The hall was built in the 17th century by Sir John Haggerston on the site of an earlier building. It was enlarged under the ownership of his successor, Edward Haggerston, but suffered severe damage in a fire that burned most of the East wing to the ground. The Haggerstons sheltered Catholic priests within secret tunnels and chambers during the persecutions of the Reformation.

In the Second World War, the Ellingham estate was farmed by the Women's Land Army who put the tennis courts into cultivation and used the reception rooms as a food storage centre. From 1955 to 1988 the hall was used a preparatory school for boys aged 5 to 18. It was subsequently bought by property developers but a plan to convert the building into residential flats and houses on the land was usurped by NatWest bank during the crash of 1989, despite being offered 25% interest until the properties were sold; thereafter the hall was left standing empty and vulnerable to vandalism and the elements. It was bought in 1995 by Helen and Aidan Ruff, who restored and renovated it to serve as a country house venue for holiday rental, parties, weddings and corporate events. The refurbished building was reopened in 2003. In May 2010, the chapel was gutted by fire.
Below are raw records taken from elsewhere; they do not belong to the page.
Organism: Drosophila melanogaster
Source: ChIP-Atlas target genes
Method: ChIP-seq peaks within 1 kb of the transcription start site, averaged over public experiments; at most 1,000 genes are listed

Genes ranked by mean peak score (563):
ORY, dikar, Pp1-Y1, CG43711, Hsp70Ba, TM4SF, CG11629, D19B, CG43293, CG42724, CG10286, CG12581, Obp99b, Ubi-p63E, CG10492, sgll, CG2993, velo, emc, Sbds, Tlk, Rala, Ppa, rib, CG11360,
D19A, CG7386, alpha-Man-IIb, His2B:CG33868, His2A:CG33865, His2A:CG33862, His2A:CG33850, His2A:CG33847, His2A:CG33844, His2A:CG33841, His2A:CG33838, His2A:CG33835, His2A:CG33832, stw, Ste12DOR, Dlg5, CG4970, CG13896, CG7900, HmgD, mub, CG5757, CG5098, Hsp70Bc, CG31928,
galectin, ec, Teh1, His2B:CG33904, His2B:CG33898, His2B:CG33896, His2B:CG33894, His2B:CG33892, His2B:CG33890, cnc, tsh, Spn28Db, unc-5, nero, His2B:CG33910, His2B:CG33902, His2B:CG17949, His2A:CG33829, His2A:CG33826, His2A:CG33823, His2A:CG33820, His2A:CG33817, His2A:CG33814, His2A:CG33808, His2A:CG31618,
CG1910, Muc30E, Vha68-2, nemy, CG13912, Fbl6, CG31075, CG10177, KP78b, KP78a, CG8306, qkr54B, Tes, Oseg5, CG43844, tun, Wdr62, CG8249, apt, Ssdp, CG7985, mld, His2B:CG33882, MtnA, His2B:CG33908,
His2B:CG33906, His2B:CG33900, His2B:CG33888, His2B:CG33886, His2B:CG33884, His2B:CG33880, His2B:CG33878, His2B:CG33870, CG8500, Reg-2, Tsp, Tpst, Ssl1, Pino, Chro, CG46311, upSET, Sirt1, Pcd, Nprl3, DnaJ-H, CG34296, skd, Atpalpha, robo2,
His2B:CG33876, His2B:CG33874, His2B:CG33872, kek1, CG6154, CG42810, Ald1, Fit1, CG14995, capt, Tango14, CG6040, pum, CG10011, dco, CG33465, cpo, chn, Sema5c, Ptx1, MCU, sp3, CG34054, CG13306, mtd,
Strica, CG3358, dpr2, ap, Maf1, CG11899, dpa, didum, gro, retn, lobo, Vsx1, CG32301, CG13689, vir-1, ro, T48, CG32816, Galphai, Dpit47, Adf1, Sar1, Ntan1, Eip78C, CG1607,
step, ss, dati, Zip71B, CG9932, CG7408, Aldh, pyd, Ptp99A, Diap1, Tmem131, ATPCL, SMC1, Hsp68, Nup44A, Hsp70Bbb, CG31223, Adss, ACC, zip, uzip, p23, nxf4, mRpL13, Pomp,
CG9304, CG33299, CG32195, CG11961, CG10602, RpL24, CG13117, zf30C, nej, CG6163, baf, Hnf4, Gdi, Cka, for, dap, Cyp309a1, CG10126, tou, rost, CG18810, bab2, Pxn, opa, RpL37-1,
Mtpalpha, CG9380, CG2201, CG15531, CG14692, pnt, Roc2, JTBR, CG42676, CG4174, CG13380, Buffy, lace, blow, Psc, His2A:CG33859, His2A:CG33856, His2A:CG33853, Gpdh1, CG11815, acs, sick, flfl, CG7991, CG1142,
Fmo-2, Dup99B, CG42662, Rcc1, Exn, scramb1, jdp, grn, chif, Vsx2, RpS10a, Np, Eh, CG6785, CG6770, CG42674, CG31279, Fntb, HisT, RabGGTa, CG11608, Abl, UQCR-Q, Rho1, Lamp1,
drn, CG14762, Best1, tral, sti, RpS28a, Mgat2, Axn, nolo, CG9338, lbk, Xe7, Gycalpha99B, CG7582, CG17544, CG10731, Atg17, Pen, Dci, CG4269, CG14642, Ae2, spir, Rac2, Gnmt,
Gdh, shn, pico, nrv2, mthl10, fra, bark, Vm32E, Nup205, Npc2b, NAT1, Mpcp2, Gpo1, Cnx99A, CheB93b, CG4390, CG43246, CG33453, CG33177, CG32984, CG17698, CG14657, CG12502, CG10660, Ugt316A1,
Tre1, Sfxn2, Rh5, Hsp70Ab, Hsp70Aa, pita, cv-2, PAN3, CG9988, Mnr, CG32486, CG31729, CG3036, pyr, ps, Sap-r, RpS26, Had2, CG6424, CG46315, Atox1, Sox14, Pax, CG42663, CG33170,
CG33169, CG14767, CG13085, CG12290, Alp12, tws, fng, Efa6, CG4565, CG18549, sktl, sgl, pzg, px, p24-2, ftz-f1, Unc-115b, Snp, Rca1, Gnf1, Fer2LCH, Fer1HCH, CG6299, CG42680, CG32939,
CG32196, CG31145, CG2246, CG18542, CG13501, CG12974, CG11362, Actn3, Tl, CG6791, CG33229, spin, Vha55, Snx3, Snoo, Pepck1, CG7231, CG45087, udd, pdgy, Rsbp15, CG4860, CG44085, CG42329, CG12104,
ssp3, Su(z)2, CG6700, CDase, Vha16-1, SLC5A11, CG8419, trh, tapas, pinta, lbe, Tpi, SoxN, RhoGAP93B, Obp56b, Myd88, CG6638, CG4822, CG43078, CG42524, CG12617, AOX3, vg, mRpS6, cv,
Traf4, Non2, Mrtf, Cip4, Asator, vkg, nkd, bchs, Jra, Gr5a, EDTP, BNIP3, GEFmeso, CG10376, CG10343, mor, cib, Sin3A, Hel89B, CG9331, Amph, Sgt, Fkbp14, Ets21C, CG3764,
CG18545, CG13124, BicD, wit, tant, pdm3, nvy, fz2, ago, Svil, Nepl20, Nepl19, Jon65Ai, Dfd, CHKov1, CG7785, bon, bcd, Smg5, Sf3b3, Rad51D, LanA, CG8046, CG44836, pes,
ebd1, RanBPM, DPCoAC, CG5180, COX7AL2, CG33307, CG13334, yin, tna, pst, mtgo, Ste:CG33247, Ste:CG33243, Ste:CG33239, Ste:CG33237, Ste:CG33236, Sec63, NimC4, CG9436, CG9003, CG4629, CG34228, CG2930, sli, dnt,
peg, loco, drpr, CG7110, CG13901, CG13887, CG10859, sr, spz, jagn, aralar1, alien, Try29F, QIL1, ACOX1, CG34345, CG18661, CG14275, Act5C, neur, Socs36E, Lac, Tbc1d8-9, CG32436, CG17681,
C1GalTA, ash2, RfC38, CG4751, lig, RpS19b, Mekk1, CG6966, CG5854, shv, crq, aop, VhaAC45, RpL23A, Fur1, Gnptab, CG15399, CG13707, zfh1, twin, cav, DIP-epsilon, CG15279, CG13982, lectin-22C,
Su(dx), Mhcl, GstE13, CG5004, mtSSB, Sesn, Rbfox1, CG7509, CG46429, Trpm, SERCA, brat, pnut

Factor: BRWD3
CTB-179K24.4
Homo sapiens, miEAA, NPInter mature

microRNAs (5):
- hsa-miR-138-2-3p
- hsa-miR-28-3p
- hsa-miR-3139
- hsa-miR-665
- hsa-miR-708-3p
Organism: Danio rerio
Source: Alliance of Genome Resources disease annotations
Evidence codes: IEA electronic annotation

Associated genes (1):
- scn1lab (sodium channel, voltage-gated, type I like, alpha b): implicated via orthology, IEA based on SCN2A (Hsa)

Disease: benign familial infantile seizures 3
A benign familial infantile epilepsy that is characterized by afebrile partial complex or generalized tonic-clonic seizures occurring between 3 and 12 months of age with a good response to medication and no neurologic sequelae and that has material basis in mutations in the SCN2A gene on chromosome 2q24.
Identifier: DOID:0081116
Synonyms: benign familial infantile convulsions 3; benign familial neonatal convulsions 3; benign familial neonatal-infantile seizures; benign neonatal epilepsy, 3; BFIC3; BFIS3
Parent terms: is a autosomal dominant disease; is a benign familial infantile epilepsy
Compound: PIK-75
Species: Homo sapiens
Database: Probes & Drugs

Targets (6):
- PIK3CB (phosphatidylinositol-4,5-bisphosphate 3-kinase catalytic subunit beta): biochemical pActivity 6.07
- PIK3CG (phosphatidylinositol-4,5-bisphosphate 3-kinase catalytic subunit gamma): biochemical pActivity 7.4
- PIK3CA (phosphatidylinositol-4,5-bisphosphate 3-kinase catalytic subunit alpha): biochemical pActivity 9.52
- MELK (maternal embryonic leucine zipper kinase): biochemical pActivity 6.4
- GSK3B (glycogen synthase kinase 3 beta): biochemical pActivity 8.0
- PIK3C2B (phosphatidylinositol-4-phosphate 3-kinase catalytic subunit type 2 beta): biochemical pActivity 7.0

In December 2010, Ellingham Hall found itself bombarded by calls after WikiLeaks founder Julian Assange was bailed to stay at its namesake, Ellingham Hall, Norfolk. Owner Aidan Ruff told The Journal newspaper: "We’re just trying to make an honest living, and deliver our brides and grooms the dream weddings they want. We’re not interested in bringing down governments or world domination."